Контию прислуживал парнишка постарше Алёши, чернобровый, тонколицый, с белыми ручками, голова повязана тюрбаном, шальвары пестроцветные, расшитые туфли с загнутыми носами, и над ними видны тонкие щиколки. На этого Лёшка, пока Дамаскин жевал, поглядывал с любопытством. Турка, что ли? Ишь ты!
Пока кушали-пили, разговаривали мало. Полковник один съел столько, сколько все остальные, а выпил — вдвое, и не вино, а одну водку, которую почему-то звал «горилкой».
Неудивительно, что лысая его башка стала к плечу клониться, а глаза начали моргать всё медленней и невпопад, по очереди.
— Э, брат Симоне, ты, я вижу, притомился, — с веселым смехом сказал ему гетман. — Не желаешь ли перину помять? Она мягка, ласкова, объёмлива. То-то заждалась.
— Мудр ты, Иван Степанович, — икнув, согласился Галуха. — Хорошая перина краше гарной бабы.
Встал, покачнулся. Алокунтушный гайдук его бережно за пояс взял, повёл к двери. Алёшка заметил (или показалось?), что на выходе слуга обернулся и гетман ему какой-то знак подал. Тот чуть кивнул: мол, не оплошаю.
Вскоре после того, напустив из трубки пахучего дыму, удалился и контий, сказавши (а ректор перевёл), что не желает мешать дружеской беседе старинных знакомцев. Турчонок засеменил за господином, держа под мышкой смешную шляпу, трость и шпагу — немецкую саблю, прямую и тонкую, будто шило. По-нашему, по-русски, заходить в горницу с шапкой да при оружье срам, а по-фрязински наоборот: без шпаги и шляпы честному мужу появиться никак невозможно — про это в академии на уроке географии сказывали.
Оставшись вдвоем (слуги не в счет), старые приятели повеселели и снова заговорили наперебой, как в самом начале, и тоже путая слова из нескольких языков. Лёшка меньше половины понимал.
Вспоминали какую-то панну Халю, к которой через тын лазали каплунов воровать, шинок на майдане, всяких разных людей, которых, как понял Алёша, давно и на свете нет.
В общем, пустое болтали, хоть вроде сановные мужи преклонного возраста.
Надоело уши ломать, прислушиваться — всё вздор невнятный. Ни про державное, ни про полезное разговору не было.

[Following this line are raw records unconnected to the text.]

Organism: Colwellia demingiae. Proteins placed by automatic annotation (unreviewed entries).

Member: 3-deoxy-8-phosphooctulonate synthase (EC 2.5.1.55). Genes: kdsA (ESZ36_12180, A0A5C6QHN9)
  D-arabinose 5-phosphate + phosphoenolpyruvate + H2O = 3-deoxy-alpha-D-manno-2-octulosonate-8-phosphate + phosphate [RHEA:14053]
Member: Kdo2-lipid IVA acyltransferase (EC 2.3.1.241). Genes: lpxL (ESZ36_09935, A0A5C6QII6)
  an alpha-Kdo-(2->4)-alpha-Kdo-(2->6)-lipid IVA + a fatty acyl-[ACP] = an alpha-Kdo-(2->4)-alpha-Kdo-(2->6)-(acyl)-lipid IVA + holo-[ACP] [RHEA:69396]

Pathway: lipopolysaccharide biosynthesis (bacterial outer membrane biogenesis) in Colwellia demingiae.
Lipopolysaccharide biosynthesis in Acinetobacter suaedae

Class: Bacterial outer membrane biogenesis. Proteins placed by automatic annotation (unreviewed entries).

Member: 3-deoxy-8-phosphooctulonate synthase (EC 2.5.1.55). Genes: kdsA (F2A31_07525, A0A5P1URM4)
  D-arabinose 5-phosphate + phosphoenolpyruvate + H2O = 3-deoxy-alpha-D-manno-2-octulosonate-8-phosphate + phosphate [RHEA:14053]
Member: Kdo2-lipid IVA acyltransferase (EC 2.3.1.241). Genes: lpxL (F2A31_06355, A0A5P1UUP7), lpxL (F2A31_13415, A0A5P1UWV6)
  an alpha-Kdo-(2->4)-alpha-Kdo-(2->6)-lipid IVA + a fatty acyl-[ACP] = an alpha-Kdo-(2->4)-alpha-Kdo-(2->6)-(acyl)-lipid IVA + holo-[ACP] [RHEA:69396]
Lipopolysaccharide biosynthesis in Paraburkholderia silviterrae

Class: Bacterial outer membrane biogenesis. Proteins placed by automatic annotation (unreviewed entries).

Member: 3-deoxy-8-phosphooctulonate synthase (EC 2.5.1.55). Genes: kdsA (EYW47_13130, A0A4R5MAD8)
  D-arabinose 5-phosphate + phosphoenolpyruvate + H2O = 3-deoxy-alpha-D-manno-2-octulosonate-8-phosphate + phosphate [RHEA:14053]
Lipopolysaccharide biosynthesis in Helicobacter ganmani

Class: Bacterial outer membrane biogenesis. Proteins placed by automatic annotation (unreviewed entries).

Member: 3-deoxy-8-phosphooctulonate synthase (EC 2.5.1.55). Genes: kdsA (CQA43_02890, A0A3D8IFA3)
  D-arabinose 5-phosphate + phosphoenolpyruvate + H2O = 3-deoxy-alpha-D-manno-2-octulosonate-8-phosphate + phosphate [RHEA:14053]
Lipopolysaccharide biosynthesis in Candidatus Tokpelaia hoelldobleri

Class: Bacterial outer membrane biogenesis. Proteins placed by automatic annotation (unreviewed entries).

Member: 3-deoxy-8-phosphooctulonate synthase (EC 2.5.1.55). Genes: kdsA (BHV28_06630, A0A1U9JU31)
  D-arabinose 5-phosphate + phosphoenolpyruvate + H2O = 3-deoxy-alpha-D-manno-2-octulosonate-8-phosphate + phosphate [RHEA:14053]
EMBL GEMs Nocardia niigatensis NBRC 100131: Methionine Metabolism
Organism: Nocardia niigatensis NBRC 100131
16 reactions and 17 genes.
The model file names no subsystems; reactions are grouped by the subsystem or pathway that their identifiers have in BiGG, VMH, KEGG or MetaCyc.

1. Homoserine O trans acetylase (HSERTA), EC 2.3.1.31
   Acetyl-CoA + L-Homoserine <-> Coenzyme A + O Acetyl L homoserine  (cytosol)
   Genes: WP_083868599.1

2. O acetylhomoserine  thiol  lyase (AHSERL2), EC 2.5.1.49
   Hydrogen sulfide + O Acetyl L homoserine -> Acetate + H+ + L-Homocysteine  (cytosol)

3. Adenosylhomocysteinase (AHCi), EC 3.3.1.1
   S-Adenosyl-L-homocysteine + H2O <-> Adenosine + L-Homocysteine  (cytosol)
   Genes: WP_040861030.1

4. Cystathionine beta synthase (CYSTS), EC 4.2.1.22
   L-Homocysteine + L-Serine -> L-Cystathionine + H2O  (cytosol)
   Genes: WP_040861290.1 or WP_083869251.1

5. Cystathionine b-lyase (CYSTL), EC 4.4.1.8
   L-Cystathionine + H2O -> L-Homocysteine + Ammonium + Pyruvate  (cytosol)
   Genes: WP_051152434.1

6. Homocysteine S-methyltransferase (HCYSMT), EC 2.1.1.10
   S-Adenosyl-L-methionine + L-Homocysteine -> S-Adenosyl-L-homocysteine + H+ + L-Methionine  (cytosol)
   Genes: WP_040858140.1 or WP_040862074.1

7. Cytosine 5 methyltransferase (CYTOM), EC 2.1.1.37
   S-Adenosyl-L-methionine + Cytosine <-> S-Adenosyl-L-homocysteine + H+ + 5-Methylcytosine  (cytosol)

8. Methionine adenosyltransferase (METAT), EC 2.5.1.6
   ATP + H2O + L-Methionine -> S-Adenosyl-L-methionine + Phosphate + Diphosphate  (cytosol)
   Genes: WP_040858558.1

9. Methionine oxidation (spontaneous) (METOX1s)
   Hydrogen peroxide + L-Methionine -> H2O + L-Methionine Sulfoxide  (cytosol)
   Genes: spontaneous

10. L-methionine-S-oxide reductase (METSOXR1), EC 1.8.4.14
   L-Methionine Sulfoxide + Reduced thioredoxin -> H2O + L-Methionine + Oxidized thioredoxin  (cytosol)
   Genes: WP_040863889.1 or WP_040863890.1 or (WP_040853525.1 and WP_040856857.1) or (WP_040853525.1 and WP_040862561.1)

11. Methionine oxidation 2 (spontaneous) (METOX2s)
   Hydrogen peroxide + L-Methionine -> H2O + L-methionine-R-sulfoxide  (cytosol)
   Genes: spontaneous

12. L-methionine-R-sulfoxide reductase (METSOXR2), EC 1.8.4.14
   L-methionine-R-sulfoxide + Reduced thioredoxin -> H2O + L-Methionine + Oxidized thioredoxin  (cytosol)
   Genes: WP_040863890.1 or WP_083868945.1

13. Methionine synthase (METS), EC 2.1.1.13
   5-Methyltetrahydrofolate + L-Homocysteine -> H+ + L-Methionine + 5,6,7,8-Tetrahydrofolate  (cytosol)
   Genes: WP_040857390.1

14. Homoserine O-succinyltransferase (HSST), EC 2.3.1.46
   L-Homoserine + Succinyl-CoA -> Coenzyme A + O-Succinyl-L-homoserine  (cytosol)

15. O-succinylhomoserine lyase (L-cysteine) (SHSL1), EC 2.5.1.48
   L-Cysteine + O-Succinyl-L-homoserine -> L-Cystathionine + H+ + Succinate  (cytosol)
   Genes: WP_040861272.1 and WP_040862285.1

16. O succinylhomoserine lyase  elimination   reversible (SHSL4r), EC 4.2.99.9
   H2O + O-Succinyl-L-homoserine -> 2-Oxobutanoate + H+ + Ammonium + Succinate  (cytosol)
   Genes: WP_040861272.1 and WP_040862285.1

Едва начало темнеть, отец Дамаскин стал благодарить за хлеб-соль, прощаться.
— Что так рано? — изумился Мазепа.
— Робею по тёмному времени. Шалить стали на улицах, от государственного шатания. А на мне крест наперсный, ряса галанского сукна.
Гетман засмеялся:
— Не пущу, сиди. Ещё толком не поговорили. Будешь возвращаться, карету дам, провожатых. А то ночевать оставайся.
— Ну, Иван Степанович, коли приютишь… — не стал упираться отец ректор.
Тут — вот ведь удивительно — хозяин впервые за всё время вдруг на Алёшку посмотрел, да не мимоходом, а обстоятельно, с усмешечкой. Покачал головой:
— А ты, Дамаскин, всё такой же. Борода седая, а на уме «вивамус, аткве амемус».
Что за «вивамус», Алёшка не понял, решил запомнить. Надо будет после отца Иакова, латынского учителя спросить.
— Грех тебе, грех, — потупился отец ректор. — Что вспомнил… И то неправда. Поди-ка, сыне, погуляй пока, — ласково подтолкнул он Лёшку к двери. — Спать тут будем. А с тобой, вельможный господин гетман, хотел я еще о наших московских делах перемолвиться…
Жалко было уходить, когда о важном началось, но не заперечишь. Поплёлся Алёшка к двери.
У малой у блошки прыгучие ножки.
Старинная пословица
Сумерки были плавные, позднесентябрьские, но в длинных переходах всюду горели стеклянные фонари со свечами — светло, почти что как днём. Вниз по лестнице Лёшка не пошёл, там известно что — двор. Покрутился вокруг трапезной. Поглазел на резные рундуки, на пустого железного дядьку с двуручным мечом, на парсуны: вид града Ерусалима с летающими по небу ангелами; два царских величества в виде чудесных отроков и меж ними, где ранее наверняка стояла правительница Софья, двуглавый орёл, неизрядно намалёванный и похожий на щипаного петуха.